**Problem description:** Output consists of the line that contains "NAD + Isocitrate" plus every later line of the material below, each one duplicated exactly.

**The input:**
Prevotella_sp._TF2-5_[PrespTF25_FD]-draft (thh32/MiMiC2): L-lysine biosynthesis V
Organism: Prevotella sp.
5 reactions and 2 genes.

reaction | equation | compartment | EC | gene rule | PMID
acetyl-CoA:2-oxoglutarate C-acetyltransferase (thioester-hydrolysing, carboxymethyl forming) | H+ + CoA + Homocitrate <=> H2O + 2-Oxoglutarate + Acetyl-CoA | cytosol | 2.3.3.14, 4.1.3.21 | scaffold00011_80806_81924 | -
Isocitrate:NAD+ oxidoreductase (decarboxylating) | NAD + Isocitrate => CO2 + NADH + 2-Oxoglutarate | cytosol | 1.1.1.87, 1.1.1.286 | scaffold00011_106630_105581 | -
(1R,2S)-1-hydroxybutane-1,2,4-tricarboxylate:NAD+ oxidoreductase (decarboxylating) | NAD + Homoisocitrate => CO2 + NADH + 2-Oxoadipate | cytosol | 1.1.1.87, 1.1.1.286 | scaffold00011_106630_105581 | -
Isocitrate:NAD+ oxidoreductase (decarboxylating) | NAD + D-threo-Isocitric acid => CO2 + NADH + 2-Oxoglutarate | cytosol | 1.1.1.87, 1.1.1.286 | scaffold00011_106630_105581 | -
Isocitrate:NAD+ oxidoreductase (decarboxylating) | NAD + D-erythro-Isocitric acid => CO2 + NADH + 2-Oxoglutarate | cytosol | 1.1.1.87, 1.1.1.286 | scaffold00011_106630_105581 | -

Genes: scaffold00011_80806_81924, scaffold00011_106630_105581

**Response to the task:**
Isocitrate:NAD+ oxidoreductase (decarboxylating) | NAD + Isocitrate => CO2 + NADH + 2-Oxoglutarate | cytosol | 1.1.1.87, 1.1.1.286 | scaffold00011_106630_105581 | -
(1R,2S)-1-hydroxybutane-1,2,4-tricarboxylate:NAD+ oxidoreductase (decarboxylating) | NAD + Homoisocitrate => CO2 + NADH + 2-Oxoadipate | cytosol | 1.1.1.87, 1.1.1.286 | scaffold00011_106630_105581 | -
Isocitrate:NAD+ oxidoreductase (decarboxylating) | NAD + D-threo-Isocitric acid => CO2 + NADH + 2-Oxoglutarate | cytosol | 1.1.1.87, 1.1.1.286 | scaffold00011_106630_105581 | -
Isocitrate:NAD+ oxidoreductase (decarboxylating) | NAD + D-erythro-Isocitric acid => CO2 + NADH + 2-Oxoglutarate | cytosol | 1.1.1.87, 1.1.1.286 | scaffold00011_106630_105581 | -

Genes: scaffold00011_80806_81924, scaffold00011_106630_105581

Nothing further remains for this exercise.